The recent death of Robin Gibb made this hour long tribute documentary by the BBC inevitable. Obviously not a rush job, it contains much archive footage and interviews with all the brothers.
The BBC summary can be found here.
There were actually four brothers Gibb: Barry Gibb; fraternal twins Maurice and Robin; and the youngest, Andy, who died in 1988 aged only 30. Barry is now the only one of the brothers still alive.
The brothers also had a sister. Neither she nor Andy is covered by this programme.
Without wishing to sound ghoulish, Robin's losing battle with cancer was no secret, so the Beeb had probably been working on this for some time in order to release it soon after his death.

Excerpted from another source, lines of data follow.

Kinetics of the GPCR interactome
Kinetics of the early events of GPCR signalling. Roslin J. Adamson, et al. FEBS Lett. 2014 Dec 20;588(24):4701-4707. PMC4266533, F3

Kinetics of the GPCR interactome. Some of the initial steps in the GPCR signalling pathway. The GPCR activates a heterotrimeric G protein (a, b) via the GTPase domain of the Gα subunit, which is regulated by regulators of G protein signalling (RGS), causing hydrolysis of GTP to GDP (c). The heterotrimer dissociates into α and βγ subunits. The hydrolysis of ATP to cyclic AMP (cAMP) (d) is catalysed by interactions of Gα with adenylate cyclase, which regulates Ca2+ channels via activation of protein kinase A (PKA) by cAMP. The Gβγ subunits activate phosphatidylinositide 3-kinase and phospholipase C (PLC). PLC cleaves phosphatidylinositol 4,5-bisphosphate (PIP2) into inositol 1,4,5-trisphosphate (IP3) and diacyl glycerol (DAG) which activate the release of Ca2+ from the endoplasmic reticulum and the activation of protein kinase C (PKC). PKA and G protein-coupled receptor kinases (GRKs) phosphorylate the GPCR, leading to coupling of the receptor to arrestin and subsequent down-regulation of the receptor by internalisation for recycling or degradation in lysosomes. (a, b) Gαi1 and Gαs affinities for NTS1 of 15 ± 6 nM and 31 ± 18 nM (SE), respectively (this study). (c) BODIPY-GTP hydrolysis Km value was 120 ± 60 nM ; GTPγS binding kapp = 0.027 min−1. (d) Basal activity ∼20–65 pmol cAMP/min/mg , kobs of ∼1 × 10−3 − 6 × 10−4 s−1. (e) Spontaneous diffusion-interaction on the ms timescale , with dissociation rates of 1.3 s−1, and a KD of 2–20 nM .
A human disease entry

## Genes
* (ADCAD1) MEF2A (myocyte enhancer factor 2A)
* (ADCAD2) LRP6 (LDL receptor related protein 6)
* (CHDS1) CX3CR1 (C-X3-C motif chemokine receptor 1)
* (CHDS5) KALRN (kalirin RhoGEF kinase)
* (CHDS6) MMP3 (matrix metallopeptidase 3)
* (CHDS7) CD36 (CD36 molecule (CD36 blood group))

## Pathways
* Parathyroid hormone synthesis, secretion and action (hsa04928)
* Efferocytosis (hsa04148)

## Networks
* Efferocytosis (nt06535)

## Drugs
* Nitroglycerin
* Niacin
* Amlodipine benzoate
* Perindopril erbumine
* Amlodipine besilate and atorvastatin calcium

The disease described above: Coronary artery disease
KEGG disease H01742
Category: Cardiovascular disease

Coronary artery disease (CAD) is one of the leading causes of death globally. CAD is coupled to a pathogenic process in which lipids and lipoproteins accumulate in the subendothelial intimal layer of the vessel wall. A variety of environmental and genetic risk factors are associated with CAD, including hypercholesterolemia, hypertension, obesity, diabetes, and a family history of early CAD. It has been reported that an autosomal dominant form of CAD is caused by the mutation in transcription factor MEF2A. A missense mutation in LRP6, which encodes a co-receptor in the Wnt signaling pathway, has also been identified.

## Subgroups
* Autosomal dominant coronary artery disease (ADCAD)
* Coronary heart disease (CHD)

## Classification
* Human diseases in ICD-11 classification > 11 Diseases of the circulatory system > Diseases of coronary artery > BA8Z  Diseases of coronary artery, unspecified
* Pathway-based classification of diseases > Cellular process > nt06535  Efferocytosis

## Cross-references
* ICD-11: BA8Z
* MeSH: D003324
* OMIM: 608320 610947 607339 608901 614466 610938

## References
* Olson EN. Coronary artery disease and the MEF2A transcription factor. Sci Aging Knowledge Environ 2003:pe33 (2003) doi:10.1126/sageke.2003.48.pe33
* Grover MP et al. Novel therapeutics for coronary artery disease from genome-wide association study data. BMC Med Genomics 8 Suppl 2:S1 (2015) doi:10.1186/1755-8794-8-S2-S1
* Wang L et al. Mutation of MEF2A in an inherited disorder with features of coronary artery disease. Science 302:1578-81 (2003) PMID:14645853 [MEF2A]
* Mani A et al. LRP6 mutation in a family with early coronary disease and metabolic risk factors. Science 315:1278-82 (2007) PMID:17332414 [LRP6]
* Moatti D et al. Polymorphism in the fractalkine receptor CX3CR1 as a genetic risk factor for coronary artery disease. Blood 97:1925-8 (2001) PMID:11264153 [CX3CR1]
* Wang L et al. Peakwide mapping on chromosome 3q13 identifies the kalirin gene as a novel candidate gene for coronary artery disease. Am J Hum Genet 80:650-63 (2007) PMID:17357071 [KALRN]
* Ye S et al. Progression of coronary atherosclerosis is associated with a common genetic variant of the human stromelysin-1 promoter which results in reduced gene expression. J Biol Chem 271:13055-60 (1996) PMID:8662692 [MMP3]
* Ma X et al. A common haplotype at the CD36 locus is associated with high free fatty acid levels and increased cardiovascular risk in Caucasians. Hum Mol Genet 13:2197-205 (2004) PMID:15282206 [CD36]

This documentary covers the career of the Bee Gees from their childhood. Born on the Isle of Man, raised in Manchester, they emigrated to Australia as boys and were discovered by a DJ with the unlikely name of Bill Gates. The name Bee Gees was taken from both Brothers Gibb and his initials. The move back to the UK, being discovered/taken on by Robert Stigwood who worked with Brian Epstein - the Beatles' manager, cracking the States, and a long and winding road with more than a few glitches on the way, not to mention friction, and of course the inevitable substance abuse, all this is included, and more.
After their career as performers appeared to have stalled or terminated altogether, they relocated to the United States on the advice of Eric Clapton, and reinvented themselves, writing songs for other artists.
The documentary is currently on iplayer for those who can receive it; for those who can't, watch out for it on YouTube.
The Bee Gees can of course be found all over the web; start here and follow the links.
Currently, the man from SongFacts has 19 Bee Gees recordings in his database, but more will be added in due course.